In order to align with the overarching goals and the ultimate aims in theory, research, and practice, ISLA research must be conducted transparently, and in a way that is accessible to all stakeholders, and with the potential for social utility and impact beyond academia. ISLA studies should often involve practitioners and respect complementary expertise, and instruments, data, and findings must be shared as openly as possible.
Conclusions
Thus far, most ISLA research methods have been adopted from research in SLA at large (Mackey & Gass, Reference Mackey and Gass2023). Given the unique aims and challenges for ISLA as a subfield of both SLA and applied linguistics, it is critical that, as the field of ISLA moves forward, that the development and implementation of robust research methods be tailored for ISLA. As I have argued throughout the article, this means conducting research that contributes to overarching questions in the field and addressing the unique considerations of conducting research in instructed settings, including the use of intact classes and/or heterogeneous small participant pools, expanding research to be more longitudinal in nature, and ethically recruiting one’s own students. For ISLA research to continue to advance our understanding of the process of L2 learning/development, expanding our conceptualization of “instructed” contexts, conducting replication studies—especially with bi/multilingual learners in diverse educational contexts—, refining ISLA methods with an eye for both ethics and JEDI, sharing all aspects of research openly with all stakeholders, and prioritizing work that has potential real-world impact and which dialogues with multiple stakeholders at all stages.
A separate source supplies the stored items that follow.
AGORA2 Salmonella enterica subsp enterica serovar Agona str 11 A 05: Phenylpropanoid biosynthesis
Organism: Salmonella enterica subsp enterica serovar Agona str 11 A 05
4 reactions and 2 genes.

1. Coniferyl aldehyde:NADP oxidoreductase (CALDHOR)
   Coniferaldehyde + H2O + NADP+ ⇌ Ferulate + 2 H+ + NADPH  (cytosol)
   Genes: SA11_RS19965 or WP_000173208.1

2. Coniferyl aldehyde:NAD oxidoreductase (CALDOR)
   Coniferaldehyde + H2O + NAD+ ⇌ Ferulate + 2 H+ + NADH  (cytosol)
   Genes: SA11_RS19965 or WP_000173208.1

3. sinapoyl aldehyde:NADP oxidoreductase (SALDOR)
   H2O + NADP+ + Sinapaldehyde ⇌ 2 H+ + NADPH + Sinapate  (cytosol)
   Genes: WP_000173208.1 or SA11_RS19965

4. sinapoyl aldehyde:NAD oxidoreductase (SPLALDOR)
   H2O + NAD+ + Sinapaldehyde ⇌ 2 H+ + NADH + Sinapate  (cytosol)
   Genes: SA11_RS19965 or WP_000173208.1

Genes: SA11_RS19965, WP_000173208.1
# Riboflavin metabolism - Helicobacter pylori oki102
KEGG pathway hpyb00740
Organism: Helicobacter pylori oki102 (Prokaryotes > Bacteria > Campylobacterota > Helicobacter)
Class: Metabolism > Metabolism of cofactors and vitamins

Riboflavin biosynthesis, plants and bacteria, GTP => riboflavin/FMN/FAD (module M00125, partly present):
1. GTP => 2,5-Diamino-6-(5-phospho-D-ribosylamino)pyrimidin-4(3H)-one. GTP + 4 H2O <=> Formate + 2,5-Diamino-6-(5-phospho-D-ribosylamino)pyrimidin-4(3H)-one + 2 Orthophosphate (R00425, EC 3.5.4.25). Catalysed by GTP cyclohydrolase II: HPOKI102_03035; 3,4-dihydroxy 2-butanone 4-phosphate synthase / GTP cyclohydrolase II: HPOKI102_03025.
2. 2,5-Diamino-6-(5-phospho-D-ribosylamino)pyrimidin-4(3H)-one => 5-Amino-6-(5'-phosphoribosylamino)uracil. 2,5-Diamino-6-(5-phospho-D-ribosylamino)pyrimidin-4(3H)-one + H2O <=> 5-Amino-6-(5'-phosphoribosylamino)uracil + Ammonia (R03459, EC 3.5.4.26). Catalysed by diaminohydroxyphosphoribosylaminopyrimidine deaminase / 5-amino-6-(5-phosphoribosylamino)uracil reductase: HPOKI102_07605.
3. 5-Amino-6-(5'-phosphoribosylamino)uracil => 5-Amino-6-(5'-phospho-D-ribitylamino)uracil. 5-Amino-6-(5'-phospho-D-ribitylamino)uracil + NADP+ <=> 5-Amino-6-(5'-phosphoribosylamino)uracil + NADPH + H+ (R03458, EC 1.1.1.193). Catalysed by diaminohydroxyphosphoribosylaminopyrimidine deaminase / 5-amino-6-(5-phosphoribosylamino)uracil reductase: HPOKI102_07605.
4. 5-Amino-6-(5'-phospho-D-ribitylamino)uracil => 5-Amino-6-(1-D-ribitylamino)uracil. Reaction R07280. No gene of this genome is placed on this step.
5. New starting compound: D-Ribulose 5-phosphate => L-3,4-Dihydroxybutan-2-one 4-phosphate. D-Ribulose 5-phosphate <=> L-3,4-Dihydroxybutan-2-one 4-phosphate + Formate (R07281, EC 4.1.99.12). Catalysed by 3,4-dihydroxy 2-butanone 4-phosphate synthase / GTP cyclohydrolase II: HPOKI102_03025.
6. 5-Amino-6-(1-D-ribitylamino)uracil + L-3,4-Dihydroxybutan-2-one 4-phosphate => 6,7-Dimethyl-8-(D-ribityl)lumazine. 5-Amino-6-(1-D-ribitylamino)uracil + L-3,4-Dihydroxybutan-2-one 4-phosphate <=> 6,7-Dimethyl-8-(D-ribityl)lumazine + 2 H2O + Orthophosphate (R04457, EC 2.5.1.78). Catalysed by 6,7-dimethyl-8-ribityllumazine synthase: ribH (HPOKI102_00010).
7. 6,7-Dimethyl-8-(D-ribityl)lumazine => Riboflavin. 2 6,7-Dimethyl-8-(D-ribityl)lumazine <=> Riboflavin + 5-Amino-6-(1-D-ribitylamino)uracil (R00066, EC 2.5.1.9). Catalysed by riboflavin synthase: HPOKI102_08080.
8. Riboflavin => FMN. ATP + Riboflavin <=> ADP + FMN (R00549, EC 2.7.1.26). Catalysed by riboflavin kinase / FMN adenylyltransferase: HPOKI102_02100.
9. FMN => FAD. ATP + FMN <=> Diphosphate + FAD (R00161, EC 2.7.7.2). Catalysed by riboflavin kinase / FMN adenylyltransferase: HPOKI102_02100.

Further reactions:
  Dimethylallyl phosphate + Reduced FMN => Prenylated FMNH2. Dimethylallyl phosphate + Reduced FMN <=> Prenylated FMNH2 + Orthophosphate (R11225, EC 2.5.1.129). Catalysed by flavin prenyltransferase: HPOKI102_07460.
  Prenol => Dimethylallyl phosphate. Prenol + ATP <=> Dimethylallyl phosphate + ADP (R12897, EC 2.7.1.-). Catalysed by hydroxyethylthiazole kinase: HPOKI102_02800.
## Cobalamin biosynthesis, cobyrinate a,c-diamide => cobalamin (module M00122, partly present)
Step 1: Cob(II)yrinate a,c diamide => Adenosyl cobyrinate a,c diamide. 2 ATP + 2 Cob(II)yrinate a,c diamide + [Reduced NADPH---hemoprotein reductase] <=> 2 Triphosphate + 2 Adenosyl cobyrinate a,c diamide + [Oxidized NADPH---hemoprotein reductase] (R12184, EC 2.5.1.17). Catalysed by cob(I)alamin adenosyltransferase: IC006_1237, IC006_1310.
Step 2: Adenosyl cobyrinate a,c diamide => Adenosyl cobyrinate hexaamide. Adenosyl cobyrinate a,c diamide + 4 L-Glutamine + 4 ATP + 4 H2O <=> Adenosyl cobyrinate hexaamide + 4 L-Glutamate + 4 Orthophosphate + 4 ADP (R05225, EC 6.3.5.10). Catalysed by adenosylcobyric acid synthase: IC006_2066.
Step 3: Adenosyl cobyrinate hexaamide => Adenosyl cobinamide. ATP + Adenosyl cobyrinate hexaamide + (R)-1-Aminopropan-2-ol <=> ADP + Orthophosphate + Adenosyl cobinamide (R07302, EC 6.3.1.10). Catalysed by adenosylcobinamide-phosphate synthase: IC006_2064.
Step 4: Adenosyl cobinamide => Adenosyl cobinamide phosphate. Reaction R05221 or R06558. No gene of this genome is placed on this step.
- Alternative to steps 3-4: Adenosyl cobyrinate hexaamide => Adenosyl cobinamide phosphate. Adenosyl cobyrinate hexaamide + D-1-Aminopropan-2-ol O-phosphate + ATP <=> Adenosyl cobinamide phosphate + ADP + Orthophosphate (R06529, EC 6.3.1.10). Catalysed by adenosylcobinamide-phosphate synthase: IC006_2064.
Step 5: Adenosyl cobinamide phosphate => Adenosine-GDP-cobinamide. Reaction R05222. No gene of this genome is placed on this step.
Step 6: New starting compound: Dimethylbenzimidazole => N1-(5-Phospho-alpha-D-ribosyl)-5,6-dimethylbenzimidazole. Reaction R04148. No gene of this genome is placed on this step.
Step 7: N1-(5-Phospho-alpha-D-ribosyl)-5,6-dimethylbenzimidazole => alpha-Ribazole. Reaction R04594. No gene of this genome is placed on this step.
Step 8: Adenosine-GDP-cobinamide + alpha-Ribazole => Cobamide coenzyme. Cobamide coenzyme + GMP <=> Adenosine-GDP-cobinamide + alpha-Ribazole (R05223, EC 2.7.8.26). Catalysed by adenosylcobinamide-GDP ribazoletransferase: IC006_2065.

These prioritizations will increase research integrity and allow the field of ISLA to advance in its goals of understanding language learning and effective pedagogical interventions in diverse instructional contexts.
Acknowledgments
This manuscript is largely based on collaborative work completed with YouJin Kim (Georgia State University), appearing in Instructed Second Language Acquisition Research Methods (2022), and appears here with her generous permission. I am grateful to research assistants Madison Wray (Indiana University) and Caitlyn Pineault (Georgetown University). Finally, I would like to extend my sincerest thanks to outgoing ARAL Editor-in-Chief Alison Mackey for the invitation to contribute, and to Erin Fell for her editorial assistance. Any errors or oversights are my sole responsibility.